Born in Glasgow in 1974,Kirsty is a prominent Scottish actress with a rich body of work across film, television and theatre. She trained at the prestigious Central School of Ballet in London before being crowned the coveted title of “Miss Scotland” at the age of just seventeen.
Kirstyl’s initial break-through performance came as Robert Duvall’s daughter in the film A Shot at Glory, she has since appeared in many TV shows and films including the American mini-series “Attila”, as the seductive “Princess Honoria” opposite fellow Scot Gerard Butler, Jodie Banks in the Scottish soap River City and Iona MacLean in Monarch of the Glen.

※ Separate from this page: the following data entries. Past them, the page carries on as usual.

NAD(+) biosynthesis in Agrobacterium albertimagni AOL15

Class: Cofactor biosynthesis. Proteins placed by automatic annotation (unreviewed entries).

Sub-pathway: iminoaspartate from L-aspartate (oxidase route)
Step 1 of 1: L-aspartate oxidase (EC 1.4.3.16). Genes: QWE_16963 (K2PBS2)
  L-aspartate + O2 = iminosuccinate + H2O2 [RHEA:25876]

Sub-pathway: nicotinate D-ribonucleotide from nicotinate
Step 1 of 1: nicotinate phosphoribosyltransferase (EC 6.3.4.21). Genes: pncB (QWE_06038, K2PI91)
  5-phospho-alpha-D-ribose 1-diphosphate + nicotinate + ATP + H2O = nicotinate beta-D-ribonucleotide + ADP + phosphate + diphosphate [RHEA:36163]

Sub-pathway: quinolinate from iminoaspartate
Step 1 of 1: quinolinate synthase (EC 2.5.1.72). Genes: nadA (QWE_16958, K2QTA4)
  iminosuccinate + dihydroxyacetone phosphate = quinolinate + phosphate + 2 H2O + H(+) [RHEA:25888]

Sub-pathway: nicotinate D-ribonucleotide from quinolinate
Step 1 of 1: nicotinate-nucleotide diphosphorylase (carboxylating) (EC 2.4.2.19). Genes: QWE_16968 (K2Q3N9)
  nicotinate beta-D-ribonucleotide + CO2 + diphosphate = quinolinate + 5-phospho-alpha-D-ribose 1-diphosphate + 2 H(+) [RHEA:12733]

Sub-pathway: deamido-NAD(+) from nicotinate D-ribonucleotide
Step 1 of 1: nicotinate-nucleotide adenylyltransferase (EC 2.7.7.18). Genes: nadD (QWE_01720, K2R099)
  nicotinate beta-D-ribonucleotide + ATP + H(+) = deamido-NAD(+) + diphosphate [RHEA:22860]

Sub-pathway: NAD(+) from deamido-NAD(+) (L-Gln route)
Step 1 of 1: NAD(+) synthase (glutamine-hydrolyzing) (EC 6.3.5.1). Genes: nadE (QWE_10432, K2PFC7)
  deamido-NAD(+) + L-glutamine + ATP + H2O = L-glutamate + AMP + diphosphate + NAD(+) + H(+) [RHEA:24384]
NAD(+) biosynthesis in Zygosaccharomyces mellis

Class: Cofactor biosynthesis. Proteins placed by automatic annotation (unreviewed entries).

Sub-pathway: NAD(+) from nicotinamide D-ribonucleotide
Step 1 of 1: nicotinamide-nucleotide adenylyltransferase (EC 2.7.7.1). Genes: ZYGM_003290 (A0A4C2E7C5)
  beta-nicotinamide D-ribonucleotide + ATP + H(+) = diphosphate + NAD(+) [RHEA:21360]

Sub-pathway: nicotinate D-ribonucleotide from nicotinate
Step 1 of 1: nicotinate phosphoribosyltransferase (EC 6.3.4.21). Genes: NPT1 (ZYGM_003164, A0A4C2EEE1)
  5-phospho-alpha-D-ribose 1-diphosphate + nicotinate + ATP + H2O = nicotinate beta-D-ribonucleotide + ADP + phosphate + diphosphate [RHEA:36163]

Sub-pathway: quinolinate from L-kynurenine
Step 1 of 3: kynurenine 3-monooxygenase (EC 1.14.13.9). Genes: BNA4 (ZYGM_002461, A0A4C2E9M7)
  L-kynurenine + NADPH + O2 + H(+) = 3-hydroxy-L-kynurenine + NADP(+) + H2O [RHEA:20545]
Step 2 of 3: kynureninase (EC 3.7.1.3). Genes: BNA5 (ZYGM_002830, A0A4C2E9A4)
  L-kynurenine + H2O = anthranilate + L-alanine + H(+) [RHEA:16813]
  3-hydroxy-L-kynurenine + H2O = 3-hydroxyanthranilate + L-alanine + H(+) [RHEA:25143]
Step 3 of 3: 3-hydroxyanthranilate 3,4-dioxygenase (EC 1.13.11.6). Genes: BNA1 (ZYGM_004616, A0A4C2E3V4)
  3-hydroxyanthranilate + O2 = (2Z,4Z)-2-amino-3-carboxymuconate 6-semialdehyde [RHEA:17953]

Sub-pathway: nicotinate D-ribonucleotide from quinolinate
Step 1 of 1: nicotinate-nucleotide diphosphorylase (carboxylating) (EC 2.4.2.19). Genes: BNA6 (ZYGM_002884, A0A4C2EBL2)
  nicotinate beta-D-ribonucleotide + CO2 + diphosphate = quinolinate + 5-phospho-alpha-D-ribose 1-diphosphate + 2 H(+) [RHEA:12733]

Sub-pathway: deamido-NAD(+) from nicotinate D-ribonucleotide
Step 1 of 1: nicotinate-nucleotide adenylyltransferase (EC 2.7.7.18); nicotinamide-nucleotide adenylyltransferase (EC 2.7.7.1). Genes: NMA1 (ZYGM_000191, A0A4C2EEB8)
  nicotinate beta-D-ribonucleotide + ATP + H(+) = deamido-NAD(+) + diphosphate [RHEA:22860]
  beta-nicotinamide D-ribonucleotide + ATP + H(+) = diphosphate + NAD(+) [RHEA:21360]

Sub-pathway: NAD(+) from deamido-NAD(+) (L-Gln route)
Step 1 of 1: NAD(+) synthase (glutamine-hydrolyzing) (EC 6.3.5.1). Genes: QNS1 (ZYGM_001252, A0A4C2E3B3)
  deamido-NAD(+) + L-glutamine + ATP + H2O = L-glutamate + AMP + diphosphate + NAD(+) + H(+) [RHEA:24384]
NAD(+) biosynthesis in Propionibacterium ruminifibrarum

Class: Cofactor biosynthesis. Proteins placed by automatic annotation (unreviewed entries).

Sub-pathway: iminoaspartate from L-aspartate (oxidase route)
Step 1 of 1: L-aspartate oxidase (EC 1.4.3.16). Genes: PROPJV5_2080 (A0A375I4M3)
  L-aspartate + O2 = iminosuccinate + H2O2 [RHEA:25876]

Sub-pathway: nicotinate D-ribonucleotide from nicotinate
Step 1 of 1: nicotinate phosphoribosyltransferase (EC 6.3.4.21). Genes: PROPJV5_1942 (A0A375I599)
  5-phospho-alpha-D-ribose 1-diphosphate + nicotinate + ATP + H2O = nicotinate beta-D-ribonucleotide + ADP + phosphate + diphosphate [RHEA:36163]

Sub-pathway: deamido-NAD(+) from nicotinate D-ribonucleotide
Step 1 of 1: nicotinate-nucleotide adenylyltransferase (EC 2.7.7.18). Genes: nadD (PROPJV5_0509, A0A375HYX5)
  nicotinate beta-D-ribonucleotide + ATP + H(+) = deamido-NAD(+) + diphosphate [RHEA:22860]

Sub-pathway: NAD(+) from deamido-NAD(+) (L-Gln route)
Step 1 of 1: NAD(+) synthase (glutamine-hydrolyzing) (EC 6.3.5.1). Genes: nadE (PROPJV5_1994, A0A375I2E5)
  deamido-NAD(+) + L-glutamine + ATP + H2O = L-glutamate + AMP + diphosphate + NAD(+) + H(+) [RHEA:24384]
Entner-Doudoroff pathway in Roseicyclus persicicus

Class: Carbohydrate metabolism. Proteins placed by automatic annotation (unreviewed entries).

Member: phosphogluconate dehydratase (EC 4.2.1.12). Genes: edd (HCU73_16370, A0A7X6JYS3)
  6-phospho-D-gluconate = 2-dehydro-3-deoxy-6-phospho-D-gluconate + H2O [RHEA:17277]
Entner-Doudoroff pathway in Pandoraea anapnoica

Class: Carbohydrate metabolism. Proteins placed by automatic annotation (unreviewed entries).

Member: phosphogluconate dehydratase (EC 4.2.1.12). Genes: edd (PAN31117_02902, A0A5E5A598), edd (PAN31117_04008, A0A5E5ACG2)
  6-phospho-D-gluconate = 2-dehydro-3-deoxy-6-phospho-D-gluconate + H2O [RHEA:17277]
Entner-Doudoroff pathway in Legionella beliardensis

Class: Carbohydrate metabolism. Proteins placed by automatic annotation (unreviewed entries).

Member: phosphogluconate dehydratase (EC 4.2.1.12). Genes: ilvD (NCTC13315_01242, A0A378I0N0)
  6-phospho-D-gluconate = 2-dehydro-3-deoxy-6-phospho-D-gluconate + H2O [RHEA:17277]
Entner-Doudoroff pathway in Paracoccus zhejiangensis

Class: Carbohydrate metabolism. Proteins placed by automatic annotation (unreviewed entries).

Member: phosphogluconate dehydratase (EC 4.2.1.12). Genes: edd (CX676_02170, A0A2H5EUY5)
  6-phospho-D-gluconate = 2-dehydro-3-deoxy-6-phospho-D-gluconate + H2O [RHEA:17277]
Organism: Sulfitobacter brevis. Proteins placed by automatic annotation (unreviewed entries).

Member: phosphogluconate dehydratase (EC 4.2.1.12). Genes: edd (SAMN04488523_104226, A0A1I1X8D7)
  6-phospho-D-gluconate = 2-dehydro-3-deoxy-6-phospho-D-gluconate + H2O [RHEA:17277]

Pathway: Entner-Doudoroff pathway (carbohydrate metabolism) in Sulfitobacter brevis.
# Sulfur relay system - Planococcus rifietoensis
KEGG pathway prt04122
Organism: Planococcus rifietoensis (Prokaryotes > Bacteria > Bacilli > Planococcus)
Class: Genetic Information Processing > Folding, sorting and degradation

Interactions and regulation (reference wiring, genes placed by orthology):
Key: -> activation, -| inhibition, => induced expression, =| repressed expression, --- binding, -+- dissociation, ..> indirect effect, -/- lost interaction, ... state change.
AUC31_02865 [iscS]/AUC31_03610 [iscS]/AUC31_06185 [iscS] -> AUC31_00885 [TST]/AUC31_06255 [TST]
AUC31_02865 [iscS]/AUC31_03610 [iscS]/AUC31_06185 [iscS] -> AUC31_12965 [tusA]
AUC31_02865 [iscS]/AUC31_03610 [iscS]/AUC31_06185 [iscS] -> AUC31_03605 [thiI]

Genes:
AUC31_02865: cysteine desulfurase NifS [K04487; EC 2.8.1.7]
AUC31_03610: aminotransferase class V [K04487; EC 2.8.1.7]
AUC31_06185: cysteine desulfurase [K04487; EC 2.8.1.7]
AUC31_00885: thiosulfate sulfurtransferase [K01011; EC 2.8.1.1, 2.8.1.2]
AUC31_06255: thiosulfate sulfurtransferase [K01011; EC 2.8.1.1, 2.8.1.2]
AUC31_12965: hypothetical protein [K04085; EC 2.8.1.-]
AUC31_02860: tRNA(5-methylaminomethyl-2-thiouridylate)-methyltransferase [K00566; EC 2.8.1.13]
AUC31_03605: thiamine biosynthesis protein ThiI [K03151; EC 2.8.1.4]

Kirsty is probably the only person to play two different regular parts in the hospital dramas, Holby City and it’s “sister” show Casualty. While most actors appearing in both shows have played the same character in crossover roles, Kirsty first showed up in Holby City in 2003, and played the part of psychiatrist Doctor Anita Forbes for 10 episodes, Kirsty is currently in Casualty as Faith Cadogan an advanced clinical practitioner. She was recently in the Irvine Welsh penned Creation Stories, the story of Alan McGee 
Other shows Kirsty has appeared in are Case Histories, The Royal Today, Hollyoaks and Silent Witness to name but a few. She also starred in the lead role of Laney in the first play written as such by controversial Scottish writer Irvine Welsh, You’ll Have Had Your Hole.